One of the current world’s challenging issues concerns the design, development, and exploitation of efficient devices for energy harvesting that, in the last few years, has gathered a growing interest not only from academia but also from an industrial point of view. Although the general concept of (macro)energy harvesting has been successfully exploited for centuries in the design of passive solar power systems, as well as wind and water mills, only during the last 10 to 15 years there has been particular attention toward the development of effective (micro)energy harvesting systems, exploiting the energy from the ambient provided by light, radiofrequency radiation, or motion/vibration/thermal sources. These (micro)energy harvesting systems require efficient and reliable materials to convert the input environmental energy into an exploitable electrical output.
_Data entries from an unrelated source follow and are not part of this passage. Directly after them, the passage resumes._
# Rsa1.0_00803.1_g00016.1 targets

Organism: Raphanus sativus
Source: PlantRegMap
Method: promoter motif matches that lie in conserved elements or pass the FunTFBS conservation filter

Targets with a functional binding site (FunTFBS) (59):
Rsa1.0_00098.1_g00029.1, Rsa1.0_04632.1_g00001.1, Rsa1.0_01550.1_g00002.1, Rsa1.0_02482.1_g00004.1, Rsa1.0_00379.1_g00009.1, Rsa1.0_00003.1_g00038.1, Rsa1.0_00158.1_g00005.1, Rsa1.0_02709.1_g00001.1, Rsa1.0_04236.1_g00004.1, Rsa1.0_00223.1_g00007.1, Rsa1.0_01501.1_g00007.1, Rsa1.0_00053.1_g00042.1, Rsa1.0_00533.1_g00015.1, Rsa1.0_04236.1_g00005.1, Rsa1.0_00015.1_g00051.1, Rsa1.0_00553.1_g00005.1, Rsa1.0_00191.1_g00018.1, Rsa1.0_04271.1_g00003.1, Rsa1.0_00593.1_g00007.1, Rsa1.0_03627.1_g00001.1, Rsa1.0_00984.1_g00002.1, Rsa1.0_04791.1_g00001.1, Rsa1.0_01081.1_g00006.1, Rsa1.0_00112.1_g00001.1, Rsa1.0_06247.1_g00003.1,
Rsa1.0_00053.1_g00041.1, Rsa1.0_00003.1_g00029.1, Rsa1.0_01485.1_g00003.1, Rsa1.0_04067.1_g00002.1, Rsa1.0_02469.1_g00001.1, Rsa1.0_02499.1_g00007.1, Rsa1.0_00223.1_g00014.1, Rsa1.0_02633.1_g00004.1, Rsa1.0_00016.1_g00102.1, Rsa1.0_00587.1_g00009.1, Rsa1.0_01786.1_g00012.1, Rsa1.0_01414.1_g00007.1, Rsa1.0_00383.1_g00018.1, Rsa1.0_00016.1_g00103.1, Rsa1.0_02483.1_g00004.1, Rsa1.0_01789.1_g00002.1, Rsa1.0_03319.1_g00002.1, Rsa1.0_02943.1_g00002.1, Rsa1.0_00427.1_g00013.1, Rsa1.0_00205.1_g00038.1, Rsa1.0_00163.1_g00008.1, Rsa1.0_06526.1_g00002.1, Rsa1.0_00981.1_g00005.1, Rsa1.0_06181.1_g00002.1, Rsa1.0_00860.1_g00016.1,
Rsa1.0_00332.1_g00017.1, Rsa1.0_01951.1_g00004.1, Rsa1.0_06184.1_g00001.1, Rsa1.0_00191.1_g00019.1, Rsa1.0_02118.1_g00006.1, Rsa1.0_00101.1_g00040.1, Rsa1.0_03142.1_g00001.1, Rsa1.0_02026.1_g00002.1, Rsa1.0_05458.1_g00001.1
Reaction sequence 1:
1. Acetyl-[acyl-carrier protein] + Malonyl-[acyl-carrier protein] => Acetoacetyl-[acp]. Acetyl-[acyl-carrier protein] + Malonyl-[acyl-carrier protein] <=> Acetoacetyl-[acp] + CO2 + Acyl-carrier protein (R04355, EC 2.3.1.179). Catalysed by 3-oxoacyl-[acyl-carrier-protein] synthase II: B0W44_07075.
2. Acetoacetyl-[acp] <=> (3R)-3-Hydroxybutanoyl-[acyl-carrier protein]. (3R)-3-Hydroxybutanoyl-[acyl-carrier protein] + NADP+ <=> Acetoacetyl-[acp] + NADPH + H+ (R04533, EC 1.1.1.100). Catalysed by 3-oxoacyl-[acyl-carrier protein] reductase: fabG (B0W44_08890), B0W44_14805, B0W44_11220, B0W44_07065.
3. (3R)-3-Hydroxybutanoyl-[acyl-carrier protein] <=> But-2-enoyl-[acyl-carrier protein]. (3R)-3-Hydroxybutanoyl-[acyl-carrier protein] <=> But-2-enoyl-[acyl-carrier protein] + H2O (R04428, EC 4.2.1.59). Catalysed by 3-hydroxyacyl-[acyl-carrier-protein] dehydratase: B0W44_16885.
4. But-2-enoyl-[acyl-carrier protein] <=> Butyryl-[acp]. Butyryl-[acp] + NAD+ <=> But-2-enoyl-[acyl-carrier protein] + NADH + H+ (R04429, EC 1.3.1.9). Catalysed by enoyl-[acyl-carrier protein] reductase I: B0W44_08485. Alternatively: Butyryl-[acp] + NADP+ <=> But-2-enoyl-[acyl-carrier protein] + NADPH + H+ (R04430, EC 1.3.1.10). Catalysed by enoyl-[acyl-carrier protein] reductase I: B0W44_08485.
5. Butyryl-[acp] + Malonyl-[acyl-carrier protein] => 3-Oxohexanoyl-[acp]. Butyryl-[acp] + Malonyl-[acyl-carrier protein] <=> 3-Oxohexanoyl-[acp] + CO2 + Acyl-carrier protein (R04952, EC 2.3.1.179). Catalysed by 3-oxoacyl-[acyl-carrier-protein] synthase II: B0W44_07075.
6. 3-Oxohexanoyl-[acp] <=> (3R)-3-Hydroxyhexanoyl-[acyl-carrier protein]. (3R)-3-Hydroxyhexanoyl-[acyl-carrier protein] + NADP+ <=> 3-Oxohexanoyl-[acp] + NADPH + H+ (R04953, EC 1.1.1.100). Catalysed by 3-oxoacyl-[acyl-carrier protein] reductase: fabG, B0W44_14805, B0W44_11220, B0W44_07065.
7. (3R)-3-Hydroxyhexanoyl-[acyl-carrier protein] <=> trans-Hex-2-enoyl-[acp]. (3R)-3-Hydroxyhexanoyl-[acyl-carrier protein] <=> trans-Hex-2-enoyl-[acp] + H2O (R04954, EC 4.2.1.59). Catalysed by 3-hydroxyacyl-[acyl-carrier-protein] dehydratase: B0W44_16885.
8. trans-Hex-2-enoyl-[acp] <=> Hexanoyl-[acp]. Hexanoyl-[acp] + NAD+ <=> trans-Hex-2-enoyl-[acp] + NADH + H+ (R04955, EC 1.3.1.9). Catalysed by enoyl-[acyl-carrier protein] reductase I: B0W44_08485. Alternatively: Hexanoyl-[acp] + NADP+ <=> trans-Hex-2-enoyl-[acp] + NADPH + H+ (R04956, EC 1.3.1.10). Catalysed by enoyl-[acyl-carrier protein] reductase I: B0W44_08485.
9. Hexanoyl-[acp] + Malonyl-[acyl-carrier protein] => 3-Oxooctanoyl-[acp]. Hexanoyl-[acp] + Malonyl-[acyl-carrier protein] <=> 3-Oxooctanoyl-[acp] + CO2 + Acyl-carrier protein (R04957, EC 2.3.1.179). Catalysed by 3-oxoacyl-[acyl-carrier-protein] synthase II: B0W44_07075.
10. 3-Oxooctanoyl-[acp] <=> (3R)-3-Hydroxyoctanoyl-[acyl-carrier protein]. (3R)-3-Hydroxyoctanoyl-[acyl-carrier protein] + NADP+ <=> 3-Oxooctanoyl-[acp] + NADPH + H+ (R04536, EC 1.1.1.100). Catalysed by 3-oxoacyl-[acyl-carrier protein] reductase: fabG, B0W44_14805, B0W44_11220, B0W44_07065.
11. (3R)-3-Hydroxyoctanoyl-[acyl-carrier protein] <=> trans-Oct-2-enoyl-[acp]. (3R)-3-Hydroxyoctanoyl-[acyl-carrier protein] <=> trans-Oct-2-enoyl-[acp] + H2O (R04537, EC 4.2.1.59). Catalysed by 3-hydroxyacyl-[acyl-carrier-protein] dehydratase: B0W44_16885.
12. trans-Oct-2-enoyl-[acp] <=> Octanoyl-[acp]. Octanoyl-[acp] + NAD+ <=> trans-Oct-2-enoyl-[acp] + NADH + H+ (R04958, EC 1.3.1.9). Catalysed by enoyl-[acyl-carrier protein] reductase I: B0W44_08485. Alternatively: Octanoyl-[acp] + NADP+ <=> trans-Oct-2-enoyl-[acp] + NADPH + H+ (R04959, EC 1.3.1.10). Catalysed by enoyl-[acyl-carrier protein] reductase I: B0W44_08485.
13. Octanoyl-[acp] + Malonyl-[acyl-carrier protein] => 3-Oxodecanoyl-[acp]. Octanoyl-[acp] + Malonyl-[acyl-carrier protein] <=> 3-Oxodecanoyl-[acp] + CO2 + Acyl-carrier protein (R04960, EC 2.3.1.179). Catalysed by 3-oxoacyl-[acyl-carrier-protein] synthase II: B0W44_07075.
14. 3-Oxodecanoyl-[acp] <=> (3R)-3-Hydroxydecanoyl-[acyl-carrier protein]. (3R)-3-Hydroxydecanoyl-[acyl-carrier protein] + NADP+ <=> 3-Oxodecanoyl-[acp] + NADPH (R04534, EC 1.1.1.100). Catalysed by 3-oxoacyl-[acyl-carrier protein] reductase: fabG, B0W44_14805, B0W44_11220, B0W44_07065.
15. (3R)-3-Hydroxydecanoyl-[acyl-carrier protein] <=> trans-Dec-2-enoyl-[acp]. (3R)-3-Hydroxydecanoyl-[acyl-carrier protein] <=> trans-Dec-2-enoyl-[acp] + H2O (R04535, EC 4.2.1.59). Catalysed by 3-hydroxyacyl-[acyl-carrier-protein] dehydratase: B0W44_16885.
16. trans-Dec-2-enoyl-[acp] <=> Decanoyl-[acp]. Decanoyl-[acp] + NAD+ <=> trans-Dec-2-enoyl-[acp] + NADH + H+ (R04961, EC 1.3.1.9). Catalysed by enoyl-[acyl-carrier protein] reductase I: B0W44_08485. Alternatively: Decanoyl-[acp] + NADP+ <=> trans-Dec-2-enoyl-[acp] + NADPH + H+ (R04962, EC 1.3.1.10). Catalysed by enoyl-[acyl-carrier protein] reductase I: B0W44_08485.
17. Decanoyl-[acp] + Malonyl-[acyl-carrier protein] => 3-Oxododecanoyl-[acp]. Decanoyl-[acp] + Malonyl-[acyl-carrier protein] <=> 3-Oxododecanoyl-[acp] + CO2 + Acyl-carrier protein (R04963, EC 2.3.1.179). Catalysed by 3-oxoacyl-[acyl-carrier-protein] synthase II: B0W44_07075.
18. 3-Oxododecanoyl-[acp] <=> (3R)-3-Hydroxydodecanoyl-[acyl-carrier protein]. (3R)-3-Hydroxydodecanoyl-[acyl-carrier protein] + NADP+ <=> 3-Oxododecanoyl-[acp] + NADPH + H+ (R04964, EC 1.1.1.100). Catalysed by 3-oxoacyl-[acyl-carrier protein] reductase: fabG, B0W44_14805, B0W44_11220, B0W44_07065.
19. (3R)-3-Hydroxydodecanoyl-[acyl-carrier protein] <=> trans-Dodec-2-enoyl-[acp]. (3R)-3-Hydroxydodecanoyl-[acyl-carrier protein] <=> trans-Dodec-2-enoyl-[acp] + H2O (R04965, EC 4.2.1.59). Catalysed by 3-hydroxyacyl-[acyl-carrier-protein] dehydratase: B0W44_16885.
20. trans-Dodec-2-enoyl-[acp] <=> Dodecanoyl-[acyl-carrier protein]. Dodecanoyl-[acyl-carrier protein] + NAD+ <=> trans-Dodec-2-enoyl-[acp] + NADH + H+ (R04724, EC 1.3.1.9). Catalysed by enoyl-[acyl-carrier protein] reductase I: B0W44_08485. Alternatively: Dodecanoyl-[acyl-carrier protein] + NADP+ <=> trans-Dodec-2-enoyl-[acp] + NADPH + H+ (R04725, EC 1.3.1.10). Catalysed by enoyl-[acyl-carrier protein] reductase I: B0W44_08485.
21. Dodecanoyl-[acyl-carrier protein] + Malonyl-[acyl-carrier protein] => 3-Oxotetradecanoyl-[acp]. Dodecanoyl-[acyl-carrier protein] + Malonyl-[acyl-carrier protein] <=> 3-Oxotetradecanoyl-[acp] + CO2 + Acyl-carrier protein (R04726, EC 2.3.1.179). Catalysed by 3-oxoacyl-[acyl-carrier-protein] synthase II: B0W44_07075.
22. 3-Oxotetradecanoyl-[acp] <=> (3R)-3-Hydroxytetradecanoyl-[acyl-carrier protein]. (3R)-3-Hydroxytetradecanoyl-[acyl-carrier protein] + NADP+ <=> 3-Oxotetradecanoyl-[acp] + NADPH + H+ (R04566, EC 1.1.1.100). Catalysed by 3-oxoacyl-[acyl-carrier protein] reductase: fabG, B0W44_14805, B0W44_11220, B0W44_07065.
23. (3R)-3-Hydroxytetradecanoyl-[acyl-carrier protein] <=> trans-Tetradec-2-enoyl-[acp]. (3R)-3-Hydroxytetradecanoyl-[acyl-carrier protein] <=> trans-Tetradec-2-enoyl-[acp] + H2O (R04568, EC 4.2.1.59). Catalysed by 3-hydroxyacyl-[acyl-carrier-protein] dehydratase: B0W44_16885.
24. trans-Tetradec-2-enoyl-[acp] <=> Tetradecanoyl-[acp]. Tetradecanoyl-[acp] + NAD+ <=> trans-Tetradec-2-enoyl-[acp] + NADH + H+ (R04966, EC 1.3.1.9). Catalysed by enoyl-[acyl-carrier protein] reductase I: B0W44_08485. Alternatively: Tetradecanoyl-[acp] + NADP+ <=> trans-Tetradec-2-enoyl-[acp] + NADPH + H+ (R04967, EC 1.3.1.10). Catalysed by enoyl-[acyl-carrier protein] reductase I: B0W44_08485.
25. Tetradecanoyl-[acp] + Malonyl-[acyl-carrier protein] => 3-Oxohexadecanoyl-[acp]. Tetradecanoyl-[acp] + Malonyl-[acyl-carrier protein] <=> 3-Oxohexadecanoyl-[acp] + CO2 + Acyl-carrier protein (R04968, EC 2.3.1.179). Catalysed by 3-oxoacyl-[acyl-carrier-protein] synthase II: B0W44_07075.
26. 3-Oxohexadecanoyl-[acp] <=> (3R)-3-Hydroxypalmitoyl-[acyl-carrier protein]. (3R)-3-Hydroxypalmitoyl-[acyl-carrier protein] + NADP+ <=> 3-Oxohexadecanoyl-[acp] + NADPH + H+ (R04543, EC 1.1.1.100). Catalysed by 3-oxoacyl-[acyl-carrier protein] reductase: fabG, B0W44_14805, B0W44_11220, B0W44_07065.
27. (3R)-3-Hydroxypalmitoyl-[acyl-carrier protein] <=> trans-Hexadec-2-enoyl-[acp]. (3R)-3-Hydroxypalmitoyl-[acyl-carrier protein] <=> trans-Hexadec-2-enoyl-[acp] + H2O (R04544, EC 4.2.1.59). Catalysed by 3-hydroxyacyl-[acyl-carrier-protein] dehydratase: B0W44_16885.
28. trans-Hexadec-2-enoyl-[acp] <=> Hexadecanoyl-[acp]. Hexadecanoyl-[acp] + NAD+ <=> trans-Hexadec-2-enoyl-[acp] + NADH + H+ (R04969, EC 1.3.1.9). Catalysed by enoyl-[acyl-carrier protein] reductase I: B0W44_08485. Alternatively: Hexadecanoyl-[acp] + NADP+ <=> trans-Hexadec-2-enoyl-[acp] + NADPH + H+ (R04970, EC 1.3.1.10). Catalysed by enoyl-[acyl-carrier protein] reductase I: B0W44_08485.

In this context, among the most currently employed ceramics, zinc oxide (ZnO), both micro- and nano-structured, is gaining more and more importance in the design of energy harvesting devices because of its interesting features that comprise low cost, high piezoelectric characteristics, and ease of production, among others. The present work aims to summarize the current state-of-the-art on the use of ZnO micro- and nano-structures for the design and manufacturing of advanced piezoelectric devices and to provide the reader with some recent progress that may pave the way toward further advances in the forthcoming years.